- About this exercise
Reproduce, without any change, the span of lines from the opening of the records below to the line containing "2. 3-Phosphonooxypyruvate =>", inclusive.

[Records from a collection]
A KEGG organism pathway
Organism: Lactococcus lactis subsp. cremoris A76 (Prokaryotes > Bacteria > Bacilli > Lactococcus)

[Reaction sequence 1]
1. 3-Phospho-D-glycerate => 3-Phosphonooxypyruvate. 3-Phospho-D-glycerate + NAD+ <=> 3-Phosphonooxypyruvate + NADH + H+ (R01513, EC 1.1.1.95). Catalysed by D-3-phosphoglycerate dehydrogenase / 2-oxoglutarate reductase: llh_10015.
2. 3-Phosphonooxypyruvate => O-Phospho-L-serine. O-Phospho-L-serine + 2-Oxoglutarate <=> 3-Phosphonooxypyruvate + L-Glutamate (R04173, EC 2.6.1.52). Catalysed by phosphoserine aminotransferase: llh_10020.
3. O-Phospho-L-serine => L-Serine. O-Phospho-L-serine + H2O <=> L-Serine + Orthophosphate (R00582, EC 3.1.3.3). Catalysed by phosphoserine phosphatase: llh_10010.

[Reaction sequence 2]
1. D-Ribulose 5-phosphate + Formaldehyde => D-arabino-Hex-3-ulose 6-phosphate. Reaction R05338. No gene of this genome is placed on this step.
2. D-arabino-Hex-3-ulose 6-phosphate => D-Fructose 6-phosphate. Reaction R05339. No gene of this genome is placed on this step.
3. D-Fructose 6-phosphate => D-Fructose 1,6-bisphosphate. ATP + D-Fructose 6-phosphate <=> ADP + D-Fructose 1,6-bisphosphate (R00756, EC 2.7.1.11). Catalysed by 6-phosphofructokinase 1: llh_7320.
4. D-Fructose 1,6-bisphosphate <=> D-Glyceraldehyde 3-phosphate. D-Fructose 1,6-bisphosphate <=> Glycerone phosphate + D-Glyceraldehyde 3-phosphate (R01068, EC 4.1.2.13). Catalysed by fructose-bisphosphate aldolase, class II: llh_10990.

[Further reactions]
- Glycine => L-Serine. 5,10-Methylenetetrahydrofolate + Glycine + H2O <=> Tetrahydrofolate + L-Serine (R00945, EC 2.1.2.1). Catalysed by glycine hydroxymethyltransferase: llh_10030.
- 2-Phospho-D-glycerate <=> Phosphoenolpyruvate. 2-Phospho-D-glycerate <=> Phosphoenolpyruvate + H2O (R00658, EC 4.2.1.11). Catalysed by enolase 1/2/3: llh_9770.
- Acetate <=> Acetyl phosphate. ATP + Acetate <=> ADP + Acetyl phosphate (R00315, EC 2.7.2.1). Catalysed by acetate kinase: llh_11615, llh_11620.
- Acetyl phosphate <=> Acetyl-CoA. Acetyl-CoA + Orthophosphate <=> CoA + Acetyl phosphate (R00230, EC 2.3.1.8). Catalysed by phosphate acetyltransferase: llh_4145.
- D-Fructose 1,6-bisphosphate => D-Fructose 6-phosphate. D-Fructose 1,6-bisphosphate + H2O <=> D-Fructose 6-phosphate + Orthophosphate (R00762, EC 3.1.3.11). Catalysed by fructose-1,6-bisphosphatase III: llh_1515.
- L-Serine => 5,10-Methylenetetrahydromethanopterin. L-Serine + 5,6,7,8-Tetrahydromethanopterin <=> 5,10-Methylenetetrahydromethanopterin + Glycine + H2O (R09099, EC 2.1.2.1). Catalysed by glycine hydroxymethyltransferase: llh_10030.
- 2-Phospho-D-glycerate <=> 3-Phospho-D-glycerate (R01518, EC 5.4.2.11). Catalysed by 2,3-bisphosphoglycerate-dependent phosphoglycerate mutase: llh_1975, llh_3905.

The pathway described above: Methane metabolism - Lactococcus lactis subsp. cremoris A76
KEGG pathway llr00680
Class: Metabolism > Energy metabolism

[Modules complete in this genome]
- Serine biosynthesis, glycerate-3P => serine (M00020)
FUMt1pp: fumarate transport via diffusion in (periplasm) | fumarate(2-) [periplasm] <=> fumarate(2-) [cytosol] | several | - | FMGBINNB_01201 | -
TARTRt7pp: Tartrate/succinate antiporter (periplasm) | succinate(2-) [cytosol] + L-tartrate(2-) [periplasm] <=> succinate(2-) [periplasm] + L-tartrate(2-) [cytosol] | several | - | FMGBINNB_03060 | -
SUCCt2_3pp: Succintate transport via proton symport (3 H) (periplasm) | 3 hydron [periplasm] + succinate(2-) [periplasm] => 3 hydron [cytosol] + succinate(2-) [cytosol] | several | - | FMGBINNB_04130 or FMGBINNB_04146 | -
CITt7pp: Citrate transport via succinate antiport (periplasm) | citrate(3-) [periplasm] + succinate(2-) [cytosol] => citrate(3-) [cytosol] + succinate(2-) [periplasm] | several | - | FMGBINNB_00613 | -
CITt3pp: citrate transport out via proton antiport (periplasm) | citrate(3-) [cytosol] + hydron [periplasm] => citrate(3-) [periplasm] + hydron [cytosol] | several | - | - | -
SUCMALtpp: succinate:malate antiporter (periplasm) | (S)-malate(2-) [periplasm] + succinate(2-) [cytosol] <=> (S)-malate(2-) [cytosol] + succinate(2-) [periplasm] | several | - | FMGBINNB_04146 or FMGBINNB_04130 or FMGBINNB_00622 | -
MALt3pp: L-malate transport out via proton antiport (periplasm) | hydron [periplasm] + (S)-malate(2-) [cytosol] => hydron [cytosol] + (S)-malate(2-) [periplasm] | several | - | - | -
MALt2_2pp: Malate transport via proton symport (2 H) (periplasm) | 2 hydron [periplasm] + (S)-malate(2-) [periplasm] => 2 hydron [cytosol] + (S)-malate(2-) [cytosol] | several | - | FMGBINNB_03523 | -
MALt2_3pp: Malate transport via proton symport (3 H) (periplasm) | 3 hydron [periplasm] + (S)-malate(2-) [periplasm] => 3 hydron [cytosol] + (S)-malate(2-) [cytosol] | several | - | FMGBINNB_04130 or FMGBINNB_04146 | -
SUCTARTtpp: succinate:D-tartrate antiporter (periplasm) | succinate(2-) [cytosol] + D-tartrate(2-) [periplasm] <=> succinate(2-) [periplasm] + D-tartrate(2-) [cytosol] | several | - | FMGBINNB_04130 | -
SUCCt1pp: succinate transport via diffusion in (periplasm) | succinate(2-) [periplasm] <=> succinate(2-) [cytosol] | several | - | FMGBINNB_01201 | -
ASPt2_2pp: Aspartate transport via proton symport (2 H) (periplasm) | L-aspartate(1-) [periplasm] + 2 hydron [periplasm] => L-aspartate(1-) [cytosol] + 2 hydron [cytosol] | several | - | FMGBINNB_03523 | -
ASPt2_3pp: L-asparate transport via proton symport (3 H) (periplasm) | L-aspartate(1-) [periplasm] + 3 hydron [periplasm] => L-aspartate(1-) [cytosol] + 3 hydron [cytosol] | several | - | FMGBINNB_04146 or FMGBINNB_04130 | -
DGSNt2pp: deoxyguanosine transport in via proton symport (periplasm) | 2'-deoxyguanosine [periplasm] + hydron [periplasm] => 2'-deoxyguanosine [cytosol] + hydron [cytosol] | several | - | FMGBINNB_02964 | -
DINSt2pp: deoxyinosine transport in via proton symport (periplasm) | 2'-deoxyinosine [periplasm] + hydron [periplasm] => 2'-deoxyinosine [cytosol] + hydron [cytosol] | several | - | FMGBINNB_02964 | -
DURIt2pp: deoxyuridine transport in via proton symport (periplasm) | 2'-deoxyuridine [periplasm] + hydron [periplasm] => 2'-deoxyuridine [cytosol] + hydron [cytosol] | several | - | FMGBINNB_02396 or FMGBINNB_02964 | -
GALt2pp: D-galactose transport in via proton symport (periplasm) | alpha-D-galactose [periplasm] + hydron [periplasm] => alpha-D-galactose [cytosol] + hydron [cytosol] | several | - | FMGBINNB_02943 | -
FUMt2_2pp: Fumarate transport via proton symport (2 H) (periplasm) | fumarate(2-) [periplasm] + 2 hydron [periplasm] => fumarate(2-) [cytosol] + 2 hydron [cytosol] | several | - | FMGBINNB_03523 | -
FUMt2_3pp: Fumarate transport via proton symport (3 H) (periplasm) | fumarate(2-) [periplasm] + 3 hydron [periplasm] => fumarate(2-) [cytosol] + 3 hydron [cytosol] | several | - | FMGBINNB_04146 or FMGBINNB_04130 or FMGBINNB_00622 | -
CSNt2pp: cytosine transport in via proton symport (periplasm) | cytosine [periplasm] + hydron [periplasm] => cytosine [cytosol] + hydron [cytosol] | several | - | FMGBINNB_00336 | -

- Answer space
A KEGG organism pathway
Organism: Lactococcus lactis subsp. cremoris A76 (Prokaryotes > Bacteria > Bacilli > Lactococcus)

[Reaction sequence 1]
1. 3-Phospho-D-glycerate => 3-Phosphonooxypyruvate. 3-Phospho-D-glycerate + NAD+ <=> 3-Phosphonooxypyruvate + NADH + H+ (R01513, EC 1.1.1.95). Catalysed by D-3-phosphoglycerate dehydrogenase / 2-oxoglutarate reductase: llh_10015.
2. 3-Phosphonooxypyruvate => O-Phospho-L-serine. O-Phospho-L-serine + 2-Oxoglutarate <=> 3-Phosphonooxypyruvate + L-Glutamate (R04173, EC 2.6.1.52). Catalysed by phosphoserine aminotransferase: llh_10020.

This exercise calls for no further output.